• **What the task asks**
Please print the entries below exactly, from the line with "- 4.62963e-05 prot_O15540 [extracellular] + pmet_HMR_0236" through the line with "- 4.62963e-05 prot_Q6PCB7 [extracellular] + pmet_HMR_0240", including both of those lines and leaving out all others.
----------------
One subsystem of filtered-Reactions.tbl (DriesClose/Validation-PaRMMoSaHN), a genome-scale metabolic model of an organism or community that the file does not name: 6 reactions and 5 genes.

- NADP + Hydrouracil <=> H+ + NADPH + Uracil in the cytosol. 5,6-Dihydrouracil:NADP+ oxidoreductase (EC 1.3.1.2), encoded by HFBJIN_03580 or HFBJIN_07940 or HFBJIN_09455 or HFBJIN_11375.
- NADP + Dihydrothymine <=> H+ + NADPH + Thymine in the cytosol. 5,6-Dihydrothymine:NADP+ oxidoreductase (EC 1.3.1.2), encoded by HFBJIN_03580 or HFBJIN_07940 or HFBJIN_09455 or HFBJIN_11375.
- H2O + Hydrouracil => H+ + 3-Ureidopropanoate in the cytosol. 5,6-Dihydrouracil amidohydrolase (EC 3.5.2.2), encoded by HFBJIN_10255.
- H2O + Dihydrothymine <=> H+ + 3-Ureidoisobutyrate in the cytosol. 5,6-Dihydrothymine amidohydrolase (EC 3.5.2.2), encoded by HFBJIN_10255.
- H+ + NADPH + 5-FU <=> NADP + 5-Fluorodihydrouracil in the cytosol. 5,6-dihydro-5-fluorouracil:NADP+ 5-oxidoreductase (EC 1.3.1.2), encoded by HFBJIN_03580 or HFBJIN_07940 or HFBJIN_09455 or HFBJIN_11375.
- H2O + 5-Fluorodihydrouracil <=> H+ + 2-Fluoro-3-ureidopropionic acid in the cytosol. 5,6-dihydro-5-fluorouracil amidohydrolase (EC 3.5.2.2), encoded by HFBJIN_10255.

Genes: HFBJIN_03580, HFBJIN_07940, HFBJIN_09455, HFBJIN_11375, HFBJIN_10255

Subsystem: thymine degradation
Glucosinolate biosynthesis in Eubacterium rectale DSM 17629
Subsystem of Path2Models BMID000000142384, a genome-scale metabolic model of Eubacterium rectale DSM 17629. It holds 3 reactions and 2 genes.
The model assigns no subsystems; reactions are grouped by the KEGG pathway of their KEGG reaction. Arrows are two-way because the pipeline did not curate directions.

1. L-Valine:2-oxoglutarate aminotransferase (MNXR32586_i), EC 2.6.1.42, 2.6.1.6
   3-methyl-2-oxobutanoate + L-glutamate <-> L-valine zwitterion + 2-oxoglutarate  (intracellular)
   Genes: EUR_27500 or EUR_23200

2. L-Isoleucine:2-oxoglutarate aminotransferase (MNXR31743_i), EC 2.6.1.42, 2.6.1.67
   2-oxoglutarate + L-isoleucine zwitterion <-> (S)-3-methyl-2-oxovalerate + L-glutamate  (intracellular)
   Genes: EUR_27500

3. L-Leucine:2-oxoglutarate aminotransferase (MNXR31792_i), EC 2.6.1.42, 2.6.1.6, 2.6.1.67
   4-methyl-2-oxopentanoate + L-glutamate <-> L-leucine zwitterion + 2-oxoglutarate  (intracellular)
   Genes: EUR_27500

Genes: EUR_27500, EUR_23200
- 4.62963e-05 prot_P15090 [extracellular] + pmet_HMR_0232 [extracellular] => 7-palmitoleic acid [cytosol]. (No12), encoded by FABP4.
- 4.62963e-05 prot_Q0Z7S8 [extracellular] + pmet_HMR_0232 [extracellular] => 7-palmitoleic acid [cytosol]. (No13), encoded by FABP9.
- 4.62963e-05 prot_Q9Y2P4 [extracellular] + pmet_HMR_0236 [extracellular] => margaric acid [cytosol]. (No1), encoded by SLC27A6.
- 4.62963e-05 prot_P05413 [extracellular] + pmet_HMR_0236 [extracellular] => margaric acid [cytosol]. (No2), encoded by FABP3.
- 4.62963e-05 prot_Q6PCB7 [extracellular] + pmet_HMR_0236 [extracellular] => margaric acid [cytosol]. (No3), encoded by SLC27A1.
- 4.62963e-05 prot_P16671 [extracellular] + pmet_HMR_0236 [extracellular] => margaric acid [cytosol]. (No4), encoded by CD36.
- 4.62963e-05 prot_Q5K4L6 [extracellular] + pmet_HMR_0236 [extracellular] => margaric acid [cytosol]. (No5), encoded by SLC27A3.
- 4.62963e-05 prot_P12104 [extracellular] + pmet_HMR_0236 [extracellular] => margaric acid [cytosol]. (No6), encoded by FABP2.
- 4.62963e-05 prot_P07148 [extracellular] + pmet_HMR_0236 [extracellular] => margaric acid [cytosol]. (No7), encoded by FABP1.
- 4.62963e-05 prot_O15540 [extracellular] + pmet_HMR_0236 [extracellular] => margaric acid [cytosol]. (No8), encoded by FABP7.
- 4.62963e-05 prot_Q01469 [extracellular] + pmet_HMR_0236 [extracellular] => margaric acid [cytosol]. (No9), encoded by FABP5.
- 4.62963e-05 prot_Q6P1M0 [extracellular] + pmet_HMR_0236 [extracellular] => margaric acid [cytosol]. (No10), encoded by SLC27A4.
- 4.62963e-05 prot_P51161 [extracellular] + pmet_HMR_0236 [extracellular] => margaric acid [cytosol]. (No11), encoded by FABP6.
- 4.62963e-05 prot_P15090 [extracellular] + pmet_HMR_0236 [extracellular] => margaric acid [cytosol]. (No12), encoded by FABP4.
- 4.62963e-05 prot_Q0Z7S8 [extracellular] + pmet_HMR_0236 [extracellular] => margaric acid [cytosol]. (No13), encoded by FABP9.
- 4.62963e-05 prot_Q9Y2P4 [extracellular] + pmet_HMR_0240 [extracellular] => (10Z)-heptadecenoic acid [cytosol]. (No1), encoded by SLC27A6.
- 4.62963e-05 prot_P05413 [extracellular] + pmet_HMR_0240 [extracellular] => (10Z)-heptadecenoic acid [cytosol]. (No2), encoded by FABP3.
- 4.62963e-05 prot_Q6PCB7 [extracellular] + pmet_HMR_0240 [extracellular] => (10Z)-heptadecenoic acid [cytosol]. (No3), encoded by SLC27A1.
- 4.62963e-05 prot_P16671 [extracellular] + pmet_HMR_0240 [extracellular] => (10Z)-heptadecenoic acid [cytosol]. (No4), encoded by CD36.
- 4.62963e-05 prot_Q5K4L6 [extracellular] + pmet_HMR_0240 [extracellular] => (10Z)-heptadecenoic acid [cytosol]. (No5), encoded by SLC27A3.
- 4.62963e-05 prot_P12104 [extracellular] + pmet_HMR_0240 [extracellular] => (10Z)-heptadecenoic acid [cytosol]. (No6), encoded by FABP2.
- 4.62963e-05 prot_P07148 [extracellular] + pmet_HMR_0240 [extracellular] => (10Z)-heptadecenoic acid [cytosol]. (No7), encoded by FABP1.
- 4.62963e-05 prot_O15540 [extracellular] + pmet_HMR_0240 [extracellular] => (10Z)-heptadecenoic acid [cytosol]. (No8), encoded by FABP7.
- 4.62963e-05 prot_Q01469 [extracellular] + pmet_HMR_0240 [extracellular] => (10Z)-heptadecenoic acid [cytosol]. (No9), encoded by FABP5.
- 4.62963e-05 prot_Q6P1M0 [extracellular] + pmet_HMR_0240 [extracellular] => (10Z)-heptadecenoic acid [cytosol]. (No10), encoded by SLC27A4.
- 4.62963e-05 prot_P51161 [extracellular] + pmet_HMR_0240 [extracellular] => (10Z)-heptadecenoic acid [cytosol]. (No11), encoded by FABP6.
- 4.62963e-05 prot_P15090 [extracellular] + pmet_HMR_0240 [extracellular] => (10Z)-heptadecenoic acid [cytosol]. (No12), encoded by FABP4.
- 4.62963e-05 prot_Q0Z7S8 [extracellular] + pmet_HMR_0240 [extracellular] => (10Z)-heptadecenoic acid [cytosol]. (No13), encoded by FABP9.
- 4.62963e-05 prot_Q9Y2P4 [extracellular] + pmet_HMR_0244 [extracellular] => 9-heptadecylenic acid [cytosol]. (No1), encoded by SLC27A6.
- 4.62963e-05 prot_P05413 [extracellular] + pmet_HMR_0244 [extracellular] => 9-heptadecylenic acid [cytosol]. (No2), encoded by FABP3.
- 4.62963e-05 prot_Q6PCB7 [extracellular] + pmet_HMR_0244 [extracellular] => 9-heptadecylenic acid [cytosol]. (No3), encoded by SLC27A1.
- 4.62963e-05 prot_P16671 [extracellular] + pmet_HMR_0244 [extracellular] => 9-heptadecylenic acid [cytosol]. (No4), encoded by CD36.
- 4.62963e-05 prot_Q5K4L6 [extracellular] + pmet_HMR_0244 [extracellular] => 9-heptadecylenic acid [cytosol]. (No5), encoded by SLC27A3.
- 4.62963e-05 prot_P12104 [extracellular] + pmet_HMR_0244 [extracellular] => 9-heptadecylenic acid [cytosol]. (No6), encoded by FABP2.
----------------
• **Your response**
- 4.62963e-05 prot_O15540 [extracellular] + pmet_HMR_0236 [extracellular] => margaric acid [cytosol]. (No8), encoded by FABP7.
- 4.62963e-05 prot_Q01469 [extracellular] + pmet_HMR_0236 [extracellular] => margaric acid [cytosol]. (No9), encoded by FABP5.
- 4.62963e-05 prot_Q6P1M0 [extracellular] + pmet_HMR_0236 [extracellular] => margaric acid [cytosol]. (No10), encoded by SLC27A4.
- 4.62963e-05 prot_P51161 [extracellular] + pmet_HMR_0236 [extracellular] => margaric acid [cytosol]. (No11), encoded by FABP6.
- 4.62963e-05 prot_P15090 [extracellular] + pmet_HMR_0236 [extracellular] => margaric acid [cytosol]. (No12), encoded by FABP4.
- 4.62963e-05 prot_Q0Z7S8 [extracellular] + pmet_HMR_0236 [extracellular] => margaric acid [cytosol]. (No13), encoded by FABP9.
- 4.62963e-05 prot_Q9Y2P4 [extracellular] + pmet_HMR_0240 [extracellular] => (10Z)-heptadecenoic acid [cytosol]. (No1), encoded by SLC27A6.
- 4.62963e-05 prot_P05413 [extracellular] + pmet_HMR_0240 [extracellular] => (10Z)-heptadecenoic acid [cytosol]. (No2), encoded by FABP3.
- 4.62963e-05 prot_Q6PCB7 [extracellular] + pmet_HMR_0240 [extracellular] => (10Z)-heptadecenoic acid [cytosol]. (No3), encoded by SLC27A1.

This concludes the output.